Ein Interview mit Brigitte Melzer von Nicole Rensmann

Als sie 2002 – gut ein Jahr vor der Ausschreibung zum Wolfgang-Hohlbein-Preis 2003 – mit dem Schreiben begann, hatte sie sich weder an einen Verlag getraut, noch Freunden oder Bekannten von ihrer ausfüllenden Freizeitbeschäftigung erzählt. Dann las sie von der Ausschreibung des Ueberreuter Verlags und nahm die Chance wahr. Obwohl sie nicht den ersten Platz belegte, erregte Brigitte Melzers Debüt »Whisper – Königin der Diebe« das Interesse des Verlags und erschien somit im Jahre 2004. Ein Jahr später publizierte der Ueberreuter Verlag ihren Roman »Im Schatten des Dämons«. Anfang 2006 veröffentlichte sie – nach wie vor bei dem in Österreich ansässigen Verlag Ueberreuter – unter dem Pseudonym Morgan Grey den historischen Roman »Der Schwur des MacKenzie-Clans«.
Im selben Jahr erschien, nun wieder unter ihrem bürgerlichen Namen, die historisch-mystische Geschichte »Vampyr«.
Zu der im Winter 2006 publizierten Kurzgeschichtensammlung »Wolfgang Hohlbeins fantastische Weihnachten« steuerte sie die Story »Der Turm der Zauberer« bei, in der es, wie sie zu erzählen weiß, um folgendes geht: » … mürrische Zauberer, einen „Unfall“ und einen Dämon. Mehr wird nicht verraten. Außer vielleicht: Entgegen meiner sonstigen Geschichten ist die Geschichte ziemlich abgedreht! Am Besten macht ihr euch selbst ein Bild!«
Zahlreiche weitere Projekte sind in Vorbereitung, wovon Anfang des
Jahres 2007 gleich zwei erscheinen werden: Mit »Der Geist, der mich liebte« (Arbeitstitel »Spuk«) präsentiert Brigitte Melzer – unter dem Pseudonym Kate Logan – einen humorvollen und gruseligen Roman, der in einer amerikanischen Kleinstadt spielt.
Bei »Das Erbe der MacDougals« (Arbeitstitel »Entführt«) begibt sie sich unter ihrem zweiten Künstlername Morgan Grey erneut in das historische Schottland des 14. Jahrhunderts.
Im August 2007 erscheint dann der zweite Teil der Vampyr-Saga »Die Jägerin« unter ihrem bürgerlichen Namen.
Brigitte Melzer wurde am 08. August 1971 geboren. Sie machte eine Ausbildung zur Einzelhandelskauffrau, schulte auf Bankkaufrau um und absolvierte schließlich ihren Fachwirt. Heute arbeitet Brigitte Melzer bei einer Bank und lebt mit ihrem Mann in ihrer Geburtsstadt München.
Ende 2007 gibt sie jedoch ihren Job auf und wird sich nur noch dem Schreiben widmen.

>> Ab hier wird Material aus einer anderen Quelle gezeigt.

79880.20 (emmamglass/ProbioticsAndWomensHealth): fatty acid beta-oxidation II (peroxisome)
Organism: Shouchella clausii
3 reactions and 5 genes.
The model file names no subsystems; reactions are grouped by the subsystem or pathway that their identifiers have in BiGG, VMH, KEGG or MetaCyc.

1. Acyl-Coa Oxidase, EC 1.3.3.6
   Hexanoyl-CoA + O2 → (2E)-Hexenoyl-CoA + H2O2  (cytosol)
   Genes: afl:Aflv_2736 or boz:DBV39_08730 or eat:EAT1b_0815 or btk:BT9727_2327 or fnu:FN1424

2. Acyl-Coa Oxidase, EC 1.3.3.6
   Myristoyl-CoA + O2 → H2O2 + (2E)-Tetradecenoyl-CoA  (cytosol)
   Genes: boz:DBV39_08730 or btk:BT9727_2327

3. Acyl-Coa Oxidase, EC 1.3.3.6
   O2 + Palmitoyl-CoA → H2O2 + (2E)-Hexadecenoyl-CoA  (cytosol)
   Genes: boz:DBV39_08730 or btk:BT9727_2327
Reactions with no subsystem in an organism or community that the file does not name (part 1 of 2)
Subsystem of ArabidopsisCoreModel (emilpaulitz/PCM), a genome-scale metabolic model of an organism or community that the file does not name. It holds 245 reactions and 249 genes.

reaction | equation | compartment | EC | gene rule | PMID
Mal dehydrogenase | NAD+ + Malate => Pyruvate + CO2 + NADH | mitochondrion | 1.1.1.37 | NAD-ME1 | -
Asp aminotransferase | Oxaloacetate + L-Alanine <=> Pyruvate + L-Aspartate | mitochondrion | 2.6.1.1 | ASP1 or ASP5 | -
Ubiquinol oxidase 1a | 2 Ubiquinol + O2 => 2 H2O + 2 Ubiquinone | mitochondrion | 1.10.3.11 | AOX1A or AOX1B or AOX1C or AOX2 or AOX3 | -
Asp aminotransferase | Oxaloacetate + L-Alanine <=> Pyruvate + L-Aspartate | cytosol | 2.6.1.1 | ACS12 or ACS10 or ASP4 or ASP2 or ASP3 or PAT | -
Asp aminotransferase | Oxaloacetate + L-Alanine <=> Pyruvate + L-Aspartate | peroxisome | 2.6.1.1 | ASP3 | -
NADH dehydrogenase | H+ + NADH + Ubiquinone => NAD+ + Ubiquinol | mitochondrion | 1.6.5.9 | NDA1 or NDA2 or NDB1 or NDB2 or NDB3 or NDB4 or NDC1 | -
NADH dehydrogenase | H+ + Ubiquinone + NADPH => Ubiquinol + NADP+ | mitochondrion | 1.6.5.9 | NDA1 or NDA2 or NDB1 or NDB2 or NDB3 or NDB4 or NDC1 | -
isocitrate lyase | Isocitrate => Glyoxylate + Succinate | peroxisome | 4.1.3.1 | ICL | -
phosphoglycerate dehydrogenase | (R)-3-phosphoglycerate + NAD+ => H+ + NADH + 3-Phosphonooxypyruvate | chloroplast | 1.1.1.95 | sll1908 | -
phosphoserine aminotransferase | L-Glutamate + 3-Phosphonooxypyruvate <=> 2-Oxoglutarate + O-Phospho-L-serine | chloroplast | 2.6.1.52 | sll1559 | -
2-Oxoglutarate carboxylyase | H+ + 2-Oxoglutarate => CO2 + Succinate semialdehyde | chloroplast | 4.1.1.71 | sll1981 | -
saccharopine dehydrogenase (NAD) | H2O + NAD+ + N6-(L-1,3-Dicarboxypropyl)-L-lysine <=> H+ + 2-Oxoglutarate + L-Lysine + NADH | chloroplast | 1.5.1.7 | slr0049 | -
O-Phospho-4-hydroxy-L-threonine aminotransferase | 2-Oxoglutarate + O-Phospho-4-hydroxy-L-threonine <=> L-Glutamate + 2-Oxo-3-hydroxy-4-phosphobutanoate | chloroplast | 2.6.1.52 | - | -
Autotrophic Biomass Growth | 48.7499 H2O [chloroplast] + 53.4862 ATP [chloroplast] + 0.0017867 NAD+ [chloroplast] + 0.00022333 5,6,7,8-Tetrahydrofolate [chloroplast] + 0.01136 Ammonia [chloroplast] + 0.003787 Sulfate [chloroplast] + 0.27871 L-Glutamate [chloroplast] + 0.39075 L-Alanine [chloroplast] + 0.25602 L-Glutamine [chloroplast] + 0.23149 L-Aspartate [chloroplast] + 0.23195 L-Arginine [chloroplast] + 0.26713 L-Serine [chloroplast] + 0.045834 L-Cysteine [chloroplast] + 0.33982 Glycine [chloroplast] + 0.085649 L-Histidine [chloroplast] + 0.25278 L-Threonine [chloroplast] + 0.28889 L-Isoleucine [chloroplast] + 0.52501 L-Leucine [chloroplast] + 0.1926 L-Lysine [chloroplast] + 0.18473 L-Phenylalanine [chloroplast] + 0.071297 L-Tryptophan [chloroplast] + 0.13426 L-Tyrosine [chloroplast] + 0.31019 L-Valine [chloroplast] + 0.18658 L-Asparagine [chloroplast] + 0.090279 L-Methionine [chloroplast] + 0.23611 L-Proline [chloroplast] + 0.003787 Sodium [chloroplast] + 4.4667e-05 NADH [chloroplast] + 0.00011167 NADP+ [chloroplast] + 0.000335 NADPH [chloroplast] + 0.13259 GTP [chloroplast] + 0.000279 Acetyl-CoA [chloroplast] + 3.1267e-05 Malonyl-CoA [chloroplast] + 0.0001675 CoA [chloroplast] + 0.00022333 Riboflavin [chloroplast] + 0.000223 Chorismate [chloroplast] + 0.000223 S-Adenosyl-L-methionine [chloroplast] + 0.000223 Cobamide coenzyme [chloroplast] + 0.03327 Putrescine [chloroplast] + 0.000223 10-Formyltetrahydrofolate [chloroplast] + 0.0034222 beta-Carotene [chloroplast] + 0.0029056 Zeaxanthin [chloroplast] + 0.0025182 Echinenone [chloroplast] + 0.004512 Calcium cation [chloroplast] + 0.021191 Chlorophyll a [chloroplast] + 0.0030293 Cobalt ion [chloroplast] + 0.1241 CTP [chloroplast] + 0.13735 UTP [chloroplast] + 0.003008 Copper [chloroplast] + 0.024022 dCTP [chloroplast] + 0.020767 Digalactosyl-diacylglycerol(n-C16) [chloroplast] + 0.030329 1,2-Diacyl-3-beta-D-galactosyl-sn-glycerol (n-C16) [chloroplast] + 0.0015338 Digalactosyl-diacylglycerol(n-C16_1) [chloroplast] + 0.0017653 1,2-Diacyl-3-beta-D-galactosyl-sn-glycerol (n-C16_1) [chloroplast] + 0.0003552 Digalactosyl-diacylglycerol(n-C18_0) [chloroplast] + 7.8137e-05 1,2-Diacyl-3-beta-D-galactosyl-sn-glycerol (n-C18_0) [chloroplast] + 0.00046418 Digalactosyl-diacylglycerol(n-C18_1) [chloroplast] + 0.00072349 1,2-Diacyl-3-beta-D-galactosyl-sn-glycerol (n-C18_1) [chloroplast] + 0.00046418 Digalactosyl-diacylglycerol(n-C18_1) [chloroplast] + 0.00072349 1,2-Diacyl-3-beta-D-galactosyl-sn-glycerol (n-C18_1) [chloroplast] + 0.0053017 Digalactosyl-diacylglycerol(n-C18_2) [chloroplast] + 0.0096572 1,2-Diacyl-3-beta-D-galactosyl-sn-glycerol (n-C18_2) [chloroplast] + 0.011532 Digalactosyl-diacylglycerol(n-C18_3) [chloroplast] + 0.014397 1,2-Diacyl-3-beta-D-galactosyl-sn-glycerol (n-C18_3) [chloroplast] + 0.00015136 Digalactosyl-diacylglycerol(n-C18_3) [chloroplast] + 7.2349e-05 1,2-Diacyl-3-beta-D-galactosyl-sn-glycerol (n-C18_3) [chloroplast] + 0.00062563 Digalactosyl-diacylglycerol(n-C18_4) [chloroplast] + 0.00043409 1,2-Diacyl-3-beta-D-galactosyl-sn-glycerol (n-C18_4) [chloroplast] + 0.0016444 Phylloquinone [chloroplast] + 0.000223 5-Methyltetrahydrofolate [chloroplast] + 0.00026324 alpha-Tocopherol [chloroplast] + 1.4478e-05 beta-Tocopherol [chloroplast] + 0.026311 dATP [chloroplast] + 0.024092 dGTP [chloroplast] + 0.00022376 delta-Tocopherol [chloroplast] + 0.026402 dTTP [chloroplast] + 0.025228 Peptidogl [periplasm] + 0.0002233 FAD [chloroplast] + 0.006816 Fe2+ [chloroplast] + 0.006816 Fe3+ [chloroplast] + 0.0016142 gamma-Carotene [chloroplast] + 0.21031 Glycogen [chloroplast] + 0.000223 Glutathione [chloroplast] + 1.4478e-05 gamma-Tocopherol [chloroplast] + 0.000223 Heme A [chloroplast] + 0.000223 Heme O [chloroplast] + 0.1692 Potassium cation [chloroplast] + 0.025228 Lipid A disaccharide [chloroplast] + 0.0075733 Magnesium cation [chloroplast] + 0.0002233 5,10-Methylenetetrahydrofolate [chloroplast] + 0.003029 Manganese [chloroplast] + 0.0030293 Molybdate [chloroplast] + 0.0079965 Phosphatidylglycerol (dihexadecanoyl, n-C16_0) [chloroplast] + 0.00013632 Phosphatidylglycerol (dihexadec-9-enoyl, n-C16_1) [chloroplast] + 0.00027416 Phosphatidylglycerol (dioctadecanoyl, n-C18_0) [chloroplast] + 0.00051025 Phosphatidylglycerol (dioctadec-9-enoyl, n-C18_1) [chloroplast] + 0.00051025 Phosphatidylglycerol (dioctadec-enoyl, n-C18_1) [chloroplast] + 0.0051823 Phosphatidylglycerol (dioctadec-9-12-dienoyl, n-C18_2) [chloroplast] + 1e-06 Phosphatidylglycerol (dioctadec-6-9-12-trienoyl, n-C18_3) [chloroplast] + 0.0012947 Phosphatidylglycerol (dioctadec-9-12-15-trienoyl, n-C18_3) [chloroplast] + 1e-06 Phosphatidylglycerol (dioctadec-6-9-12-15-tetraenoyl, n-C18_4) [chloroplast] + 0.00022333 Heme [chloroplast] + 0.0067443 Spermidine [chloroplast] + 0.023887 Sulfoquinovosyldiacylglycerol (n-C16_0) [chloroplast] + 0.0027596 Sulfoquinovosyldiacylglycerol (n-C16_1) [chloroplast] + 0.00052434 Sulfoquinovosyldiacylglycerol (n-C18_0) [chloroplast] + 0.0030684 Sulfoquinovosyldiacylglycerol (n-C18_1) [chloroplast] + 0.0030684 Sulfoquinovosyldiacylglycerol (n-C18_1) [chloroplast] + 0.0081564 Sulfoquinovosyldiacylglycerol (n-C18_2) [chloroplast] + 0.00025246 Sulfoquinovosyldiacylglycerol (n-C18_3) [chloroplast] + 0.00034956 Sulfoquinovosyldiacylglycerol (n-C18_3) [chloroplast] + 1e-06 Sulfoquinovosyldiacylglycerol (n-C18_4) [chloroplast] + 9.8267e-05 Succinyl-CoA [chloroplast] + 5.353e-05 di-trans,poly-cis-Undecaprenyl diphosphate [chloroplast] + 0.003008 Zinc cation [chloroplast] => 53.35 H+ [chloroplast] + 53.35 ADP [chloroplast] + 53.3462 Orthophosphate [chloroplast] + 0.63107 Diphosphate [chloroplast] + Biomass [chloroplast] | several | - | - | -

Du bist durch Rollenspiele zum Schreiben und zur Fantasy gekommen. Auch heute spielst du noch. Wie stark beeinflussen die Rollenspiele deine Romane?

Das ist sehr unterschiedlich. Manchmal finden einzelne Spielszenen oder die Hintergrundgeschichte eines Charakters in meine Romane. »Im Schatten des Dämons« ist z. B. eine Mischung aus beidem. Caits Geschichte war die eines früheren Spielcharakters. Teile der Handlung haben wir damals tatsächlich gespielt. Die habe ich dann gestrafft, teilweise verändert und meinem Plot angepasst. Daith, Liamar und Connor (und natürlich viele andere) dagegen kamen, ebenso wie weite Teile der Handlung, nicht im Rollenspiel vor. In »Whisper, Königin der Diebe« und dem »Schwur des MacKenzie-Clans« findet sich überhaupt nichts aus dem Rollenspiel wieder, während ich im »Vampyr« eine einzelne Idee aufgegriffen und in die Handlung eingewebt habe.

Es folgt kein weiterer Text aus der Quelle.